3.1 The Gaelic Athletic Association

In 1884, the Gaelic Athletic Association (GAA) was established in Thurles, County Tipperary. Its purpose was to revive Irish sports, especially to preserve and promote the ancient game of hurling (cf. Killeen 2003, 75). This is the reason why the members of the GAA were forbidden to play ‘foreign games’, meaning English games, such as football, rugby, hockey and cricket. The GAA was also responsible for the development of the famous Irish sport of Gaelic football, which became "the most popular spectator sport in twentieth-century Ireland“ (Killeen 2003, 75), an achievement of which the Irish are still proud. When the Archbishop of Cashel, Thomas Croke, blessed the newly established GAA, he pointed to the colonial situation of the Irish, especially to

the ugly and irritating fact that we are daily importing from England not only her manufactured goods ... but together with her fashions, her accents, her vicious literature, her music, her dances, and her mannerism, her games also and her pastimes, to the utter discredit of our own grand national sports.

(Croke cited in Townshend 1998, 39)

He continued with a realistic albeit pessimistic outlook for Ireland’s future by stating that “we [the Irish] had better abjure our nationality” (ibid), if Ireland were not willing to change its condition in the following twenty years. Croke did not solely restrict his statement to sports but made clear that the British were dominating every thinkable domain in Ireland. He spoke against any Anglicisation of his own country and especially propagated Irish sports. He emphasised his conviction that in order to re-establish a national identity Ireland had to do something about its current situation.

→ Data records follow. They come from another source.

Oxnad1, Mfap1a, Efcab10, Garin1b, Pard3, Snx8, Or2h1, SIAH1, Nlrp1a, Gpank1, KRTAP13-3, Prkcg, LOC112694756, Klhl21, Apod, Idua, Gabrp, ZNG1F, Tekt5, HCAR3, Tm6sf1, Smco2, Stk24, Aars2, Smc4,
Pabpc6, Plch1, Hvcn1, Fes, Elapor2, Nup214, Or8j3, Cp, Slc25a15, Tanc1, Masp2, Nprl3, Gdpd2, Slu7, Mtbp, Cd79b, Ucma, As3mt, Coro1a, Cd8a, Pmepa1, Pou3f3, Zkscan4, Tmcc3, Fer,
Mettl9, Slc38a9, Snapc5, Plekha3, Shroom2, Sh3tc2, Sir2l1, Mpst, Csrp1, Tank, Flad1, Ubxn6, Slc22a3, Vps53, Sp140, Psenen, Tfdp2, Dtna, Sdsl, Anxa10, Prickle2, Cxxc5, Kcnt2, Uchl3, Gadl1,
Parp1, Cnot6l, Or2b11, Glis2, Lag3, Atp2b4, Tacr3, KIAA1549L, Eepd1, G6pc3, Tulp2, Degs1, Pkd2l2, Riok3, Aldh9a1, Or52r1, Sars2, Tmt1a, Jph2, Praf2, Ikzf1, Atp5f1a, Ces4a, Map2k6, Ckap2,
Cdh8, Myo3b, Slc48a1, Uxt, Or51g1, Or6k3, Arl4d, Trh, ZNF724, Serpinb7, Abt1, Commd7, Tmem14a, Irgm1, Tmem273, Rsbn1, Tnfrsf1b, Rabep2, Dytn, Ogn, Gtf2h1, Zfp92, Ndufv3, Clec5a, Nlrx1,
Sv2b, Grep1, Osr1, Smpdl3a, Fam216b, Ccr1, Wdfy4, Ganc, KRTAP4-3, Ercc3, Maob, Spidr, Gzf1, Hcrt, H2ab2, Hrh2, Fhip1b, Rint1, Slc44a3, Ndel1, Kcnab1, Lrrc46, Hnf1a, Krtap4-1, Aoc1,
Scn3a, Sucnr1, H2bc14, Gps2, Rnaseh2c, Nxnl1, Or1n2, Tafa3, Nxf2, Scamp4, Mpeg1, Eif2d, Piwil4, Pcdhgb5, Cfap157, Plaat1, Magel2, Or8k3, Gata6, Krtap8-1, Mrps27, Sgce, Dhx34, PPP1R2B, Ttll1,
Rnf7, OR13H1, Gfi1b, Filip1, Cd3d, Bard1, Slbp, Pikfyve, Msmb, Stx19, Scpep1, Map3k8, Hace1, Fhod1, Hnrnpc, Taf6l, Gltp, Afap1, Bmp15, Zfp329, Gp2, Naga, Sptbn2, Zfp775, Dnal1,
Gsdma, Tnfaip1, Egr3, Ndp, HLA-DMB, Herc4, Perm1, Sbsn, Nelfb, REG1A, Rlig1, Rps19bp1, Tmem184c, Pabpc4l, Trmt112, Pcnx4, Tac4, Or11h4, H2bc11, Cald1, Lzts1, Ccdc59, Asic5, Nmral1, Scart1,
Dda1, Hsd17b1, Zfp202, Slitrk1, Cnbd2, Pter, Ctxnd1, Tmem61, Sgk3, F3, Saxo1, Akr1e1, Crym, RNASET2, Tsga13, Tmem74b, Klrb1, Riox1, Bco1, Cyp27b1, Chdh, Vta1, Klhl6, Ercc6, Or6c6,
Hook2, Idh1, Cacnb3, Mapt, Gtf2f2, Dclre1c, Tmem260, Armc8, Hsdl2, OR1A2, Adgrf5, Dcaf1, Tmprss11a, Cers1, Cryba4, Gemin2, Prok1, Nhsl1, Slc17a9, Hps5, Ccer2, Aadacl4, Cdc6, Cwc22, Zfp647,
Ugt1a6a, Ifnar2, Sptssb, Or8d2, Eno1, Ankrd37, Ensa, Dnah11, Zfp354a, TCP10L, A3galt2, Pkd1l3, Eif1ax, Wdr31, Marcks, Gstm2, Zfp42, Or10x1, Ubp1, Ch25h, Tacc1, Pfkfb2, Pde10a, Zup1, Tmem115,
Slc38a1, DEFB103B, Kdelr2, Ccdc71l, Atp13a3, Dhrs7, Gm527, S100a9, Acrv1, Or5d3, Acot1, Sstr4, Dennd11, Golga7, Timm10b, Zp2, Lrrn4, Tssc4, Cubn, Rpp40, Asz1, Fanci, Lmtk3, Rasal3, Lingo2,
Map3k6, Vipas39, Cebpd, Havcr1, Nif3l1, Tinagl1, Adgrg7, ZNF266, Smpd4, Cd46, Fpr2, Phyhip, Gbp6, Hsp90b1, Stam, Shprh, Lgals3, Cfp, Apoc2, Tgds, Fbxo16, Rrs1, Tmem86b, Coq8b, KRABD1,
Dimt1, Zfp740, Or5al1, Or4c12, Pinlyp, Epb41l3, Plscr5, Calu, Dok2, Glp2r, Pdk3, CYP2F1, Gpr34, Ubl7, Pcdh10, Hpgd, Glt8d2, Dclk1, Atp11c, Pot1a, Pus10, Arln, Pld2, Aldh1a3, Mpz,
Cyb561d1, Smim35, Brca2, Cldn9, Fgfr1op2, Kcna7, Slc9a4, H1f1, Rnf151, Mdh1, Sfi1, Tmem225, Pcdhb13, Zfp661, Qrfpr, Cdkn2a, Ndn, Ccdc191, Pkia, OR5P3, Sack1g, Txn2, Arhgef6, Gprin1, Cep15,
# glycine-tRNA ligase activity

Organism: Candida tropicalis MYA-3404
Source: Gene Ontology annotations
Aspect: molecular function
Evidence codes: IEA electronic annotation

Catalysis of the reaction: ATP + glycine + tRNA(Gly) = AMP + diphosphate + glycyl-tRNA(Gly).

Genes annotated directly (1):
- GRS1 (glycine--tRNA ligase): enables, IEA

Identifier: GO:0004820
Synonyms: glycyl-tRNA synthetase activity
Parent terms: is a aminoacyl-tRNA ligase activity
Set: histone pre-mrna 3'end processing complex
Species: Homo sapiens
Database: Harmonizome dataset COMPARTMENTS Curated Protein Localization Evidence Scores
Description: A ribonucleoprotein that binds to specific sites in, and is required for cleavage of, the 3'-end of histone pre-mRNAs. The complex contains the U7 snRNP and additional proteins, including the stem-loop binding protein (SLBP) and the exonuclease 3'hExo/Eri-1. (Gene Ontology, GO_0071204)
Set type: cellular component
Association: protein-cellular component associations by integrating evidence from manual literature curation
Measurement: association by literature curation

Genes (7):
SYNCRIP, YBX1, SLBP, ERI1, LSM11, SNRPN, SNRPB
Compound: IDEBENONE
Species: Homo sapiens
Database: Probes & Drugs

Targets (20):
- AVPR2 (arginine vasopressin receptor 2): biochemical pActivity 4.96
- CYP2C19 (cytochrome P450 family 2 subfamily C member 19): cellular pActivity 6.1
- CYP2C9 (cytochrome P450 family 2 subfamily C member 9): cellular pActivity 5.3
- CYP2D6 (cytochrome P450 family 2 subfamily D member 6 (gene/pseudogene)): cellular pActivity 5.52
- CYP3A4 (cytochrome P450 family 3 subfamily A member 4): cellular pActivity 5.16
- FBXO3 (F-box protein 3): biochemical pActivity 5.35
- FTL (ferritin light chain): biochemical pActivity 4.5
- HTR2B (5-hydroxytryptamine receptor 2B): biochemical pActivity 5.05
- HTT (huntingtin): biochemical pActivity 4.45
- LMNA (lamin A/C): biochemical pActivity 4.58
- MAOA (monoamine oxidase A): biochemical pActivity 5.07
- MAPK1 (mitogen-activated protein kinase 1): biochemical pActivity 4.4
- MAPT (microtubule associated protein tau): biochemical pActivity 4.62
- PDE3A (phosphodiesterase 3A): biochemical pActivity 5.19
- PGR (progesterone receptor): biochemical pActivity 4.56
- RORC (RAR related orphan receptor C): biochemical pActivity 4.78
- SIRT2 (sirtuin 2): biochemical pActivity 4.81
- SLC29A1 (solute carrier family 29 member 1 (Augustine blood group)): biochemical pActivity 4.66
- TBXA2R (thromboxane A2 receptor): biochemical pActivity 4.5
- TGR: biochemical pActivity 4.4
congenital nystagmus 1
Mus musculus, Rat Genome Database disease ontology annotations

A congenital nystagmus that has material basis in mutation in the FRMD7 gene (FERM domain-containing-7) on chromosome Xq26.

Identifier: DOID:0111790
Synonyms: congenital motor nystagmus; congenital motor nystagmus 1; FRMD7-related condition; FRMD7-RELATED DISORDERS; FRMD7-related infantile nystagmus; NYS1
Parent terms: is a X-linked recessive disease; is a congenital nystagmus
Evidence codes: IAGP association of genotype and phenotype; ISO sequence orthology

Genes annotated directly (1):
- Frmd7 (FERM domain containing 7): IAGP from MouseDO; ISO from OMIM; ISO from ClinVar PMID:17013395; 1 more
# abnormal gastrocnemius morphology

Organism: Mus musculus
Source: Mouse Genome Informatics, Mammalian Phenotype annotations of single-gene genotypes

any structural anomaly of the two-headed large muscle of the posterior portion of the lower hindleg, the most superficial of the calf muscles

Genes whose perturbation gives this phenotype (16):
- Meox2 (mesenchyme homeobox 2): Meox2<fla>/Meox2<fla>
- Ttn (titin): Ttn<tm1.1Isrd>/Ttn<tm1.1Isrd> PMID:20855473
- Mtm1 (X-linked myotubular myopathy gene 1): Mtm1<tm1Itl>/Y PMID:22068590
- Ret (ret proto-oncogene): Ret<tm2.1Heno>/Ret<tm2.1Heno> PMID:18305247; Ret<tm1Heno>/Ret<tm1Heno> PMID:18305247
- Myoz1 (myozenin 1): Myoz1<tm1Eno>/Myoz1<tm1Eno> PMID:18846255
- Hottip (Hoxa distal transcript antisense RNA): Hottip<tm1Vlcg>/Hottip<tm1Vlcg> PMID:25909911
- Lmna (lamin A): Lmna<tm1Gbon>/Lmna<tm1Gbon> PMID:15548545
- Cd163 (CD163 antigen): Cd163<tm1(KOMP)Vlcg>/Cd163<tm1(KOMP)Vlcg> PMID:26242746
- Zfp106 (zinc finger protein 106): Zfp106<tm1a(KOMP)Wtsi>/Zfp106<tm1a(KOMP)Wtsi> PMID:26604141
- Capn3 (calpain 3): Capn3<Gt(OST141731)Lex>/Capn3<Gt(OST141731)Lex> PMID:15138196
- Cmya5 (cardiomyopathy associated 5): Cmya5<tm1Cap>/Cmya5<tm1Cap> PMID:34037836
- Ano5 (anoctamin 5): Ano5<tm1Lrk>/Ano5<tm1Lrk> PMID:26911675
- Fst (follistatin): Fst<tm1Zuk>/Fst<+> PMID:20810712
- Emd (emerin): Emd<tm1.1Stw>/Y PMID:16403804
- Dhtkd1 (dehydrogenase E1 and transketolase domain containing 1): Dhtkd1<tm1Mmgu>/Dhtkd1<tm1Mmgu> PMID:32169121
- Sacs (sacsin): Sacs<tm2Bebr>/Sacs<tm2Bebr> PMID:25260547

Further genes annotated to more specific terms (12):
Hacd1, Inhba, Lncpint, Mstn, Plin1, Ppargc1a, Selenon, Sgcb, Slc4a4, Stim1, Syisl, Tmem182

Identifier: MP:0003082
Parent terms: is a abnormal limb muscle morphology
Child terms with annotated genes: abnormal gastrocnemius weight (18)
GO term: G protein-coupled dopamine receptor signaling pathway
Species: Sus scrofa
Database: Gene Ontology annotations
Description: A G protein-coupled receptor signaling pathway initiated by a dopamine binding to its receptor on the surface of a target cell, and ending with the regulation of a downstream cellular process.
Identifier: GO:0007212
Parent terms: is a G protein-coupled receptor signaling pathway; part of cellular response to dopamine
Child terms with annotated genes: adenylate cyclase-activating dopamine receptor signaling pathway (7); adenylate cyclase-inhibiting dopamine receptor signaling pathway (3); phospholipase C-activating dopamine receptor signaling pathway (4)
Aspect: biological process
Evidence codes: IBA biological aspect of ancestor; IEA electronic annotation

Genes annotated directly (4):
- DRD5 (dopamine receptor D5): involved in, IBA
- GNAO1 (G protein subunit alpha o1): involved in, IBA
- RGS9 (regulator of G protein signaling 9): involved in, IBA
- SLC1A1 (solute carrier family 1 member 1): involved in, IEA

Further genes annotated to more specific terms (10):
ADCY6, DRD1, DRD2, DRD3, DRD4, GNA11, GNA15, GNAL, GNAS, PTGER1
# MP_DISORGANIZED_CORNEA_EPITHELIUM

Organism: Mus musculus
Source: MSigDB 2026.2.Mm, Mammalian Phenotype Ontology

derangement of the pattern of the smooth stratified squamous epithelium that covers the outer surface of the cornea

Members (5):
Arsb, Chuk, Gsdma3, Krt12, Pltp

Exact source: MP:0020859
GO term: chondrocyte differentiation
Species: Rattus norvegicus
Database: Gene Ontology annotations
Description: The process in which a chondroblast acquires specialized structural and/or functional features of a chondrocyte. A chondrocyte is a polymorphic cell that forms cartilage.
Identifier: GO:0002062
Parent terms: is a cell differentiation; part of cartilage development
Child terms with annotated genes: chondrocyte development (32); chondrocyte differentiation involved in endochondral bone morphogenesis (18)
Aspect: biological process
Evidence codes: IBA biological aspect of ancestor; IEA electronic annotation; IEP expression pattern; IMP mutant phenotype; ISO sequence orthology; ISS sequence or structural similarity

Genes annotated directly (17):
- Adamts17 (ADAM metallopeptidase with thrombospondin type 1 motif, 17): involved in, IEA
- Runx3 (RUNX family transcription factor 3): acts upstream of or within, ISO | involved in, IBA
- Tgfb1 (transforming growth factor, beta 1): involved in, ISS; IEA; ISO
- Bmpr1b (bone morphogenetic protein receptor type 1B): acts upstream of or within, ISO | involved in, ISO
- Sox9 (SRY-box transcription factor 9): involved in, ISS; IBA; IEA; ISO
- Ccn3 (cellular communication network factor 3): involved in, IMP PMID:21871891; ISS; IBA; ISO
- Slc26a2 (solute carrier family 26 member 2): involved in, ISS; IEA; ISO
- Mapk14 (mitogen activated protein kinase 14): acts upstream of or within, ISO | involved in, ISO
- Col2a1 (collagen type II alpha 1 chain): acts upstream of or within, ISO | involved in, IEP PMID:21627568; ISO
- Dll4 (delta like canonical Notch ligand 4): involved in, IEP PMID:26872979
- Snx19 (sorting nexin 19): acts upstream of or within, ISO | involved in, IEA; ISO
- Mustn1 (musculoskeletal, embryonic nuclear protein 1): involved in, IEA
- Tgfbi (transforming growth factor, beta induced): involved in, IEP PMID:16546826
- Col9a1 (collagen type IX alpha 1 chain): involved in, IEP PMID:8992886
- Runx1 (RUNX family transcription factor 1): involved in, IBA
- Slc39a14 (solute carrier family 39 member 14): acts upstream of, ISO
- Hmga2 (high mobility group AT-hook 2): involved in, ISS; IEA; ISO

Genes annotated directly: involved in, IEA; ISO (7):
- Wnt2b (Wnt family member 2B)
- Wnt10b (Wnt family member 10B)
- Adamts7 (ADAM metallopeptidase with thrombospondin type 1 motif, 7)
- Rb1 (RB transcriptional corepressor 1)
- Adamts12 (ADAM metallopeptidase with thrombospondin type 1 motif, 12)
- Wnt7a (Wnt family member 7A)
- Bmpr1a (bone morphogenetic protein receptor type 1A)

Genes annotated directly: involved in, ISO (9):
- Npr2 (natriuretic peptide receptor 2)
- Nfib (nuclear factor I/B)
- Col3a1 (collagen type III alpha 1 chain)
- Scx (scleraxis bHLH transcription factor)
- Bmp2 (bone morphogenetic protein 2)
- Osr1 (odd-skipped related transcription factor 1)
- Wnt5b (Wnt family member 5B)
- Osr2 (odd-skipped related transcription factor 2)
- Agrn (agrin)

Genes annotated directly: involved in, ISS; ISO (5):
- Bmp4 (bone morphogenetic protein 4)
- Creb3l2 (cAMP responsive element binding protein 3-like 2)
- Gpld1 (glycosylphosphatidylinositol specific phospholipase D1)
- Sox5 (SRY-box transcription factor 5)
- Sox6 (SRY-box transcription factor 6)

Genes annotated directly: acts upstream of or within, ISO (19):
- Six2 (SIX homeobox 2)
- Mef2c (myocyte enhancer factor 2C)
- Col11a2 (collagen type XI alpha 2 chain)
- Hspg2 (heparan sulfate proteoglycan 2)
- Gli2 (GLI family zinc finger 2)
- Matn1 (matrilin 1)
- Fgf9 (fibroblast growth factor 9)
- Arid5a (AT-rich interaction domain 5A)
- Prkca (protein kinase C, alpha)
- Pth1r (parathyroid hormone 1 receptor)
- Shox2 (SHOX homeobox 2)
- Ift80 (intraflagellar transport 80)
- Fgfr1 (Fibroblast growth factor receptor 1)
- Ext1 (exostosin glycosyltransferase 1)
- Trps1 (transcriptional repressor GATA binding 1)
- Fosl2 (FOS like 2, AP-1 transcription factor subunit)
- Mef2d (myocyte enhancer factor 2D)
- Runx2 (RUNX family transcription factor 2)
- Cst5 (cystatin D)

Shown not to apply (1):
- Hes5 (hes family bHLH transcription factor 5): involved in, ISS; ISO

Further genes annotated to more specific terms (32):
- Acan (aggrecan)
- Atf2 (activating transcription factor 2)
- Axin2 (axin 2)
- Bmpr2 (bone morphogenetic protein receptor type 2)
- Bpnt2 (3'(2'), 5'-bisphosphate nucleotidase 2)
- Chst11 (carbohydrate sulfotransferase 11)
- Chsy1 (chondroitin sulfate synthase 1)
- Col11a1 (collagen type XI alpha 1 chain)
- Col27a1 (collagen type XXVII alpha 1 chain)
- Comp (cartilage oligomeric matrix protein)
- Ctdspl2 (CTD small phosphatase like 2)
- Ecm1 (extracellular matrix protein 1)
- Eif2ak3 (eukaryotic translation initiation factor 2 alpha kinase 3)
- Fgf18 (fibroblast growth factor 18)
- Galnt3 (polypeptide N-acetylgalactosaminyltransferase 3)
- Gusb (glucuronidase, beta)
- Ihh (Indian hedgehog signaling molecule)
- Mex3c (mex-3 RNA binding family member C)
- Mia3 (MIA SH3 domain ER export factor 3)
- Msx2 (msh homeobox 2)
- Nppc (natriuretic peptide C)
- Poc1a (POC1 centriolar protein A)
- Rarg (retinoic acid receptor, gamma)
- Scube2 (signal peptide, CUB domain and EGF like domain containing 2)
- Serpinh1 (serpin family H member 1)
- Sfrp2 (secreted frizzled-related protein 2)
- Smpd3 (sphingomyelin phosphodiesterase 3)
- Sulf1 (sulfatase 1)
- Sulf2 (sulfatase 2)
- Tgfbr2 (transforming growth factor, beta receptor 2)
- Trip11 (thyroid hormone receptor interactor 11)
- Tsku (tsukushi, small leucine rich proteoglycan)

As well as being a cultural organisation, the GAA was also politically active. From the very beginning it was a Fenian vehicle[2], which allowed “[...] its members and organisers to combine politics and athletics as an aspect of the ‘perpetual war with England’“ (Boyce 1990, 217). It was even substantially supported by a radical secret society called the Irish Republican Brotherhood (IRB), known also as the Fenian Brotherhood. The GAA was aggressively Parnellite and then, after Parnell’s fall, belonged to the left of the nationalist movement (cf Killeen 2003, 75). On the whole, it “became the great popular mobilising force in Irish recreational life“ (Killeen 2003, 75), since it played a decisive part in emphasising the importance of Irishness and strengthening the influence of Irish culture on life. In doing so, it succeeded in providing the Irish with a native consciousness.

3.2 The Gaelic League as promoter of the Irish language

This holds also true for the Gaelic League, another Irish national, anti-British organisation. It was formed in 1893 by Eoin Mac Néill (1867-1945) and Douglas Hyde (1860-1949). The former was an historian of early and medieval Ireland while the latter was a scholar of Gaelic literature and language in Dublin (cf. Killeen 2003, 70), who was to become the first president of Ireland in 1938. The Gaelic League wanted to preserve Gaelic as the national language of Ireland. In addition, it campaigned to promote the study and proliferation of Gaelic literature (cf. Purdon 1999, 37). In 1892, Douglas Hyde had given a lecture on The Necessity for De-Anglicising the Irish People. Here, he stated that ‘[…] we [the Irish] will become what, I fear we are largely at present, a nation of imitators […], lost to the power of native initiative and alive only to second-hand assimilation’ (Hyde cited in Mathews 2003, 19). Obviously, he prophesied that Ireland would experience no change concerning its status as a colony in the future if nothing was done to prevent the country from succumbing English influences. The most important aspect for Hyde, in this respect, resided in the use of the native language. This was a necessary prerequisite in order to define Irishness again. Hyde became the president of the Gaelic League and made its aim quite clear: ‘[We] must at once arrest the decay of the [Gaelic] language’ (Hyde cited in Townshend 1998, 40).

The decay of the Irish language had been a result of the country’s historical background and was more than obvious in the 1880s. In the nineteenth century, there was a clear dominance of the English over the Irish language in Ireland. For the majority of the population English became the second language and then even the mother tongue. There were various factors which contributed to the continuing rapid decline of Irish and which helped the English language to gain an increasing ascendancy.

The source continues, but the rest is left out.